View Single Post
  #32   Report Post  
Posted to rec.crafts.metalworking
Ed Huntress Ed Huntress is offline
external usenet poster
 
Posts: 12,529
Default Do you call that "deflation"?


"John R. Carroll" wrote in message
news

"Ed Huntress" wrote in message
...

"John R. Carroll" wrote in message
...

"Ed Huntress" wrote in message
...

"F. George McDuffee" wrote in
message ...
On Sun, 2 Nov 2008 20:41:00 -0500, "Ed Huntress"
wrote:

The question is how you make capitalism work without growth. This is a
very
old question that's been bantered around for at least a century. There
are
current books on the subject if you're interested.

As with many other things I'm way behind in the thinking about this,
but
when I was a student, the answer to the question of how you have
capitalism
without growth was, you don't. The g/s/l crowd mostly promotes a form
of
socialist birthday cake with capitalist icing on top.
------------------
Continued growth is only a problem when the organizations
involved become fixated on it. There appears to be no intrinsic
reason that Capitalism and/or "the free market" [these are not
the same] can't exist in a mature or static economy.

Without capital growth there isn't enough reason to assume risk,
George. The thought on this is that the system runs down like an
unwound watch when the only return on capital is dividends.

Nobody has ever tried it -- successfully.

Ed, you are showing you age. You whipper snappers don't remember America
pre 1958.
It was at that time that equities and bond yields flipped more or less
permanently.

In the second quarter of 1958, the dividend yield on stocks was 3.9% and
the yield on 10-year Treasuries was 2.9%. Three months later, dividend
yields were down to 3.5% while Treasuries had climbed to match them at
3.5%. The next three months stock prices kept rising and pushed the
dividend yield down to 3.3% while bond prices fell, driving bond yields
to 3.8%. The two yields had come close in the past but had always
diverged. In 1958, they reversed their historical positions more or less
permanently.

The period between 1958 and 2008 might only have been an anomaly that is
now correcting as dividend yields revert to past tradition and rise
above bond yields.


I'm aware of that history, John. The "anomaly," though, is also a period
when growth in stock values, which rose from something like 1,000 to
12,000 on the index basis, became the point and dividends on equities
became almost insignificant.

With no growth, trading equities becomes a zero-sum game and everyone
wants bonds, because there's nothing to be gained by investing in
equities (except for gamblers who think they'll win the zero-sum game).
Like Japan in the '70s and '80s, corporations would wind up being
financed by debt and will be vulnerable to bankrupcy with the slightest
economic downturn (Japan avoided this because the big banks held the
bonds, and they kept bailing out troubled companies).

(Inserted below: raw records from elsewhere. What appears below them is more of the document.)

One subsystem of AGORA2 Escherichia coli Jurua 18 11, a genome-scale metabolic model of Escherichia coli Jurua 18 11, version 2.01: 4 reactions and 9 genes.

1. geranyl-diphosphate diphosphate-lyase [(3R)-linalool-forming]
   Geranyl diphosphate + H2O ⇌ (3R)-Linalool + Diphosphate  (cytosol)
   Genes: WP_000424181.1 or ECJURUA1811_RS05745

2. geranial:NAD+ oxidoreductase
   H2O + NAD+ + trans-Citral ⇌ Geranic acid + 2 H+ + NADH  (cytosol)
   Genes: WP_000799956.1 or WP_001363239.1 or ECJURUA1811_RS18660

3. 3-hydroxy-5-methylhex-4-enoyl-CoA:NAD+ oxidoreductase
   3-Hydroxy-5-methylhex-4-enoyl-CoA + NAD+ ⇌ 5-Methyl-3-oxo-4-hexenoyl-CoA + H+ + NADH  (cytosol)
   Genes: ECJURUA1811_RS21645 or ECJURUA1811_RS12870

4. 3-hydroxy-3-(4-methylpent-3-en-1-yl)glutaryl-CoA acetate-lyase
   3-Hydroxy-3-(4-methylpent-3-en-1-yl)glutaryl-CoA ⇌ 7-Methyl-3-oxo-6-octenoyl-CoA + Acetate  (cytosol)
   Genes: ECJURUA1811_RS17695 or WP_000224714.1

Subsystem: Geraniol degradation
[Genes]
- PIK3CD (112646871): phosphatidylinositol 4,5-bisphosphate 3-kinase catalytic subunit delta isoform isoform X5 [K00922; EC 2.7.1.153]
- PIK3CB (112661215): phosphatidylinositol 4,5-bisphosphate 3-kinase catalytic subunit beta isoform [K00922; EC 2.7.1.153]
- PIK3CA (112662621): phosphatidylinositol 4,5-bisphosphate 3-kinase catalytic subunit alpha isoform [K00922; EC 2.7.1.153]
- PLCG1 (112673956): 1-phosphatidylinositol 4,5-bisphosphate phosphodiesterase gamma-1 isoform X3 [K01116; EC 3.1.4.11]
- BAD (112659359): bcl2-associated agonist of cell death [K02158]
- BAX (112645177): apoptosis regulator BAX [K02159]
- BCL2 (112644027): apoptosis regulator Bcl-2 isoform X2 [K02161]
- CALM3 (112645263): calmodulin-3 isoform X1 [K02183]
- CALML6 (112646988): calmodulin-like protein 6 isoform X1 [K02183]
- 112655674: calmodulin-1-like [K02183]
- CALM1 (112656898): calmodulin-1 [K02183]
- 112658063: calmodulin-1-like [K02183]
- 112659017: calmodulin-like protein 3 [K02183]
- CALML5 (112659069): calmodulin-like protein 5 [K02183]
- CALM2 (112671784): calmodulin-2 isoform X3 [K02183]
- CALML4 (112675698): calmodulin-like protein 4 isoform X1 [K02183]
- NFKB1 (112644595): nuclear factor NF-kappa-B p105 subunit isoform X3 [K02580]
- NFKBIB (112645503): NF-kappa-B inhibitor beta isoform X1 [K02581]
- NGF (112664154): beta-nerve growth factor isoform X2 [K02582]
- NGFR (112655628): tumor necrosis factor receptor superfamily member 16 [K02583]
- PIK3R3 (112642563): phosphatidylinositol 3-kinase regulatory subunit gamma isoform X1 [K02649]
- PIK3R1 (112660199): phosphatidylinositol 3-kinase regulatory subunit alpha isoform X1 [K02649]
- PIK3R2 (112666735): phosphatidylinositol 3-kinase regulatory subunit beta [K02649]
- HRAS (112663536): GTPase HRas isoform X1 [K02833]
- GSK3B (112677588): glycogen synthase kinase-3 beta isoform X3 [K03083; EC 2.7.11.26]
- SOS2 (112657995): son of sevenless homolog 2 isoform X1 [K03099]
- SOS1 (112664493): son of sevenless homolog 1 isoform X1 [K03099]
- TRAF6 (112663495): TNF receptor-associated factor 6 [K03175; EC 2.3.2.27]
- NTRK1 (112648872): high affinity nerve growth factor receptor [K03176; EC 2.7.10.1]
- RAP1A (112663891): ras-related protein Rap-1A [K04353]
- BDNF (112667789): brain-derived neurotrophic factor isoform X1 [K04355]
- NTF3 (112669071): neurotrophin-3 isoform X1 [K04356]
- NTRK2 (112644636): BDNF/NT-3 growth factors receptor isoform X1 [K04360; EC 2.7.10.1]
- GRB2 (112672798): growth factor receptor-bound protein 2 [K04364]
- BRAF (112650991): serine/threonine-protein kinase B-raf isoform X5 [K04365; EC 2.7.11.1]
- RAF1 (112661394): RAF proto-oncogene serine/threonine-protein kinase isoform X1 [K04366; EC 2.7.11.1]
- MAP2K1 (112675721): dual specificity mitogen-activated protein kinase kinase 1 [K04368; EC 2.7.12.2]
- MAP2K2 (112666294): dual specificity mitogen-activated protein kinase kinase 2 isoform X1 [K04369; EC 2.7.12.2]
- MAPK3 (112640050): mitogen-activated protein kinase 3 isoform X1 [K04371; EC 2.7.11.24]
- 112669083: mitogen-activated protein kinase 3-like [K04371; EC 2.7.11.24]
- MAPK1 (112677029): mitogen-activated protein kinase 1 [K04371; EC 2.7.11.24]
- RPS6KA2 (112644423): ribosomal protein S6 kinase alpha-2 isoform X1 [K04373; EC 2.7.11.1]
- RPS6KA6 (112649503): ribosomal protein S6 kinase alpha-6 isoform X1 [K04373; EC 2.7.11.1]
- RPS6KA3 (112654011): ribosomal protein S6 kinase alpha-3 isoform X1 [K04373; EC 2.7.11.1]
- RPS6KA1 (112660010): ribosomal protein S6 kinase alpha-1 isoform X1 [K04373; EC 2.7.11.1]
- ATF4 (112667576): cyclic AMP-dependent transcription factor ATF-4 [K04374]
- FASLG (112648603): tumor necrosis factor ligand superfamily member 6 [K04389]
- RAC1 (112646333): ras-related C3 botulinum toxin substrate 1 isoform X2 [K04392]
- CDC42 (112659940): cell division control protein 42 homolog isoform X1 [K04393]
- 112660852: cell division control protein 42 homolog [K04393]
- 112672066: cell division control protein 42 homolog [K04393]
- 112675684: cell division control protein 42 homolog [K04393]
- MAP3K1 (112659920): mitogen-activated protein kinase kinase kinase 1 isoform X1 [K04416; EC 2.7.11.25]
- MAP3K3 (112652993): mitogen-activated protein kinase kinase kinase 3 isoform X1 [K04421; EC 2.7.11.25]
- MAP3K5 (112644173): mitogen-activated protein kinase kinase kinase 5 [K04426; EC 2.7.11.25]
- MAP2K7 (112666418): dual specificity mitogen-activated protein kinase kinase 7 isoform X1 [K04431; EC 2.7.12.2]
- CRKL (112677012): crk-like protein isoform X1 [K04438]
- CRK (112677583): adapter molecule crk isoform X1 [K04438]
- MAPK10 (112645941): mitogen-activated protein kinase 10 isoform X1 [K04440; EC 2.7.11.24]
- MAPK9 (112659577): mitogen-activated protein kinase 9 isoform X1 [K04440; EC 2.7.11.24]
- MAPK8 (112671968): mitogen-activated protein kinase 8 isoform X3 [K04440; EC 2.7.11.24]
- MAPK14 (112641479): mitogen-activated protein kinase 14 isoform X1 [K04441; EC 2.7.11.24]
- MAPK13 (112641481): mitogen-activated protein kinase 13 [K04441; EC 2.7.11.24]
- MAPK11 (112665560): mitogen-activated protein kinase 11 isoform X3 [K04441; EC 2.7.11.24]
- MAPK12 (112665622): mitogen-activated protein kinase 12 isoform X2 [K04441; EC 2.7.11.24]
- MAPKAPK2 (112648298): MAP kinase-activated protein kinase 2 isoform X1 [K04443; EC 2.7.11.1]
- RPS6KA5 (112656869): ribosomal protein S6 kinase alpha-5 isoform X1 [K04445; EC 2.7.11.1]
- JUN (112647115): transcription factor Jun [K04448]
- TP53 (112647438): cellular tumor antigen p53 [K04451]
- AKT2 (112645463): RAC-beta serine/threonine-protein kinase isoform X1 [K04456; EC 2.7.11.1]
- AKT3 (112648737): RAC-gamma serine/threonine-protein kinase isoform X1 [K04456; EC 2.7.11.1]
- AKT1 (112658031): RAC-alpha serine/threonine-protein kinase [K04456; EC 2.7.11.1]
- MAP2K5 (112675702): dual specificity mitogen-activated protein kinase kinase 5 isoform X1 [K04463; EC 2.7.12.2]
- MAPK7 (112647275): mitogen-activated protein kinase 7 isoform X1 [K04464; EC 2.7.11.24]
- PSEN1 (112658022): presenilin-1 isoform X1 [K04505; EC 3.4.23.-]
- 112651615: LOW QUALITY PROTEIN: transforming protein RhoA-like [K04513]
- RHOA (112665784): transforming protein RhoA isoform X2 [K04513]
- CAMK2B (112650738): calcium/calmodulin-dependent protein kinase type II subunit beta isoform X2 [K04515; EC 2.7.11.17]
- CAMK2A (112651229): calcium/calmodulin-dependent protein kinase type II subunit alpha isoform X1 [K04515; EC 2.7.11.17]
- CAMK2G (112651948): calcium/calmodulin-dependent protein kinase type II subunit gamma isoform X1 [K04515; EC 2.7.11.17]
- CAMK2D (112671686): calcium/calmodulin-dependent protein kinase type II subunit delta isoform X1 [K04515; EC 2.7.11.17]
- PSEN2 (112648798): presenilin-2 isoform X3 [K04522; EC 3.4.23.-]
- IRAK1 (112668372): LOW QUALITY PROTEIN: interleukin-1 receptor-associated kinase 1 [K04730; EC 2.7.11.1]
- IRAK2 (112661873): interleukin-1 receptor-associated kinase-like 2 isoform X1 [K04731; EC 2.7.11.1]
- IRAK3 (112677899): interleukin-1 receptor-associated kinase 3 [K04732; EC 2.7.11.1]
- IRAK4 (112678201): interleukin-1 receptor-associated kinase 4 isoform X1 [K04733; EC 2.7.11.1]
- NFKBIA (112657364): NF-kappa-B inhibitor alpha [K04734]
- RELA (112659193): transcription factor p65 isoform X1 [K04735]
- NTRK3 (112653088): NT-3 growth factor receptor isoform X2 [K05101; EC 2.7.10.1]
- PLCG2 (112646723): 1-phosphatidylinositol 4,5-bisphosphate phosphodiesterase gamma-2 [K05859; EC 3.1.4.11]
- CAMK4 (112653311): calcium/calmodulin-dependent protein kinase type IV isoform X2 [K05869; EC 2.7.11.17]
- NFKBIE (112641859): NF-kappa-B inhibitor epsilon [K05872]
- PRKCD (112665911): protein kinase C delta type isoform X3 [K06068; EC 2.7.11.13]
- PDPK1 (112640520): 3-phosphoinositide-dependent protein kinase 1 isoform X1 [K06276; EC 2.7.11.1]
- RAPGEF1 (112677353): rap guanine nucleotide exchange factor 1 isoform X1 [K06277]
- SHC1 (112648956): SHC-transforming protein 1 isoform X1 [K06279]
- ABL1 (112677338): tyrosine-protein kinase ABL1 isoform X1 [K06619; EC 2.7.10.2]
- 112648525: LOW QUALITY PROTEIN: 14-3-3 protein epsilon-like [K06630]
- YWHAE (112677584): 14-3-3 protein epsilon isoform X4 [K06630]
- SH2B2 (112646190): SH2B adapter protein 2 isoform X1 [K07193]
- IKBKB (112656000): inhibitor of nuclear factor kappa-B kinase subunit beta isoform X2 [K07209; EC 2.7.11.10]
- AGRN (112647029): agrin isoform X15 [K07293; EC 3.1.3.48]
- PTPN11 (112676579): tyrosine-protein phosphatase non-receptor type 11 isoform X1 [K07293; EC 3.1.3.48]
- KRAS (112665533): GTPase KRas isoform X1 [K07827]
- NRAS (112664166): GTPase NRas [K07828]
- RAP1B (112677882): ras-related protein Rap-1b [K07836]
- RIPK2 (112650841): receptor-interacting serine/threonine-protein kinase 2 isoform X1 [K08846; EC 2.7.11.1]
- MATK (112666282): megakaryocyte-associated tyrosine-protein kinase isoform X1 [K08888; EC 2.7.10.2]
- FOXO3 (112658587): forkhead box protein O3 [K09408]
- GAB1 (112669327): GRB2-associated-binding protein 1 isoform X1 [K09593]
- TP73 (112646954): tumor protein p73 isoform X4 [K10148]
- SORT1 (112640719): sortilin [K12388]
- NTF4 (112645173): neurotrophin-4 [K12457]
- ZNF274 (112643331): neurotrophin receptor-interacting factor homolog isoform X1 [K12458]
- SH2B1 (112640027): SH2B adaptor protein 1/3 [K12459]
- SH2B3 (112676554): SH2B adaptor protein 1/3 [K12459]
- KIDINS220 (112664869): ankyrin repeat-rich membrane spanning protein [K12460]
- FRS2 (112677869): fibroblast growth factor receptor substrate 2 isoform X1 [K12461]
- ARHGDIG (112640644): Rho GDP-dissociation inhibitor [K12462]
- ARHGDIB (112665438): Rho GDP-dissociation inhibitor [K12462]
- ARHGDIA (112672946): Rho GDP-dissociation inhibitor [K12462]
- PRDM4 (112668975): PR domain zinc finger protein 4 isoform X1 [K12463; EC 2.1.1.-]
- MAGED1 (112673090): melanoma-associated antigen D1 [K12464]
- BEX3 (112649380): protein BEX3 [K12465]
- IRS1 (112669817): insulin receptor substrate 1 [K16172]
- SHC2 (112666141): SHC-transforming protein 2 isoform X3 [K17447]
- SHC3 (112644865): SHC-transforming protein 3 [K17448]
- SHC4 (112675960): SHC-transforming protein 4 isoform X1 [K17449]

You are confusing growth and increases in share price Ed.
Had growth been financed with equity rather than debt, the dilution would
have kept share prices stable and driven companies towards dividends.


Before we get too far off the track here, remember that the subject is
whether you can have a capitalist system with no growth. My assertion is
that you can't. Share prices versus dividends still leaves open the question
of why someone would risk capital by buying equity in a company that isn't
going to grow. Even if one company grows in such a system, it requires that
another one decline. The stock market then becomes a gambling game -- or,
more likely, it dries up -- because it's a zero-sum game overall.

A lot of large, profitable, publicly traded companies specifically
abandoned dividends years ago.
They had to do this to pump up their share price. IOW they substituted one
metric, increasing share prices, for another - value.